- [the compound co-treated with Diethylnitrosamine co-treated with Acetylcysteine] results in decreased expression of SLC14A2 mRNA (PMID 22129741)
- [the compound co-treated with Diethylnitrosamine co-treated with Acetylcysteine] results in decreased expression of SLC24A2 mRNA (PMID 22129741)
- [the compound co-treated with Diethylnitrosamine] results in increased expression of SLC25A29 mRNA (PMID 22129741)
- [the compound co-treated with Diethylnitrosamine] results in increased expression of SLC25A30 mRNA (PMID 22129741)
- [the compound co-treated with Diethylnitrosamine] results in increased expression of SLC25A35 mRNA (PMID 22129741)
- [the compound co-treated with Diethylnitrosamine co-treated with Acetylcysteine] results in decreased expression of SLC25A47 mRNA (PMID 22129741)
- [the compound co-treated with Diethylnitrosamine] results in increased expression of SLC35E3 mRNA (PMID 22129741)
- [the compound co-treated with Diethylnitrosamine] results in increased expression of SLC44A4 mRNA (PMID 22129741)
- [the compound co-treated with Diethylnitrosamine co-treated with Acetylcysteine] results in decreased expression of SLC6A6 mRNA (PMID 22129741)
- [the compound co-treated with Diethylnitrosamine co-treated with Acetylcysteine] results in decreased expression of SLC7A14 mRNA (PMID 22129741)
- [the compound co-treated with Diethylnitrosamine] results in increased expression of SLC9A5 mRNA (PMID 22129741)
- [the compound co-treated with Diethylnitrosamine] results in increased expression of SLCO1A5 mRNA (PMID 22129741)
- [the compound co-treated with Diethylnitrosamine co-treated with Acetylcysteine] results in decreased expression of SLFN8 mRNA (PMID 22129741)
- [the compound co-treated with Diethylnitrosamine] results in increased expression of SNTB1 mRNA (PMID 22129741)
- [the compound co-treated with Diethylnitrosamine co-treated with Acetylcysteine] results in decreased expression of SNTG1 mRNA (PMID 22129741)
- [the compound co-treated with Diethylnitrosamine] results in increased expression of SNX10 mRNA (PMID 22129741)
- the compound inhibits the reaction [Thioacetamide results in decreased expression of SOD1 protein] (PMID 37150287)
- [the compound co-treated with Diethylnitrosamine] results in increased expression of SORL1 mRNA (PMID 22129741)
- [the compound co-treated with Diethylnitrosamine] results in increased expression of SPC25 mRNA (PMID 22129741)
- [the compound co-treated with Diethylnitrosamine co-treated with Acetylcysteine] results in decreased expression of SPOCK2 mRNA (PMID 22129741)
- [the compound co-treated with Diethylnitrosamine co-treated with Acetylcysteine] results in decreased expression of SRMS mRNA (PMID 22129741)
- [the compound co-treated with Diethylnitrosamine] results in increased expression of STMN1 mRNA (PMID 22129741)
- [the compound co-treated with Diethylnitrosamine] results in increased expression of STRA8 mRNA (PMID 22129741)
- [the compound co-treated with Diethylnitrosamine] results in increased expression of SULT2A1 mRNA (PMID 22129741)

§

Retype the records above exactly, from their first line through the line that contains "SLC25A35 mRNA (PMID 22129741)", and stop there.

- [the compound co-treated with Diethylnitrosamine co-treated with Acetylcysteine] results in decreased expression of SLC14A2 mRNA (PMID 22129741)
- [the compound co-treated with Diethylnitrosamine co-treated with Acetylcysteine] results in decreased expression of SLC24A2 mRNA (PMID 22129741)
- [the compound co-treated with Diethylnitrosamine] results in increased expression of SLC25A29 mRNA (PMID 22129741)
- [the compound co-treated with Diethylnitrosamine] results in increased expression of SLC25A30 mRNA (PMID 22129741)
- [the compound co-treated with Diethylnitrosamine] results in increased expression of SLC25A35 mRNA (PMID 22129741)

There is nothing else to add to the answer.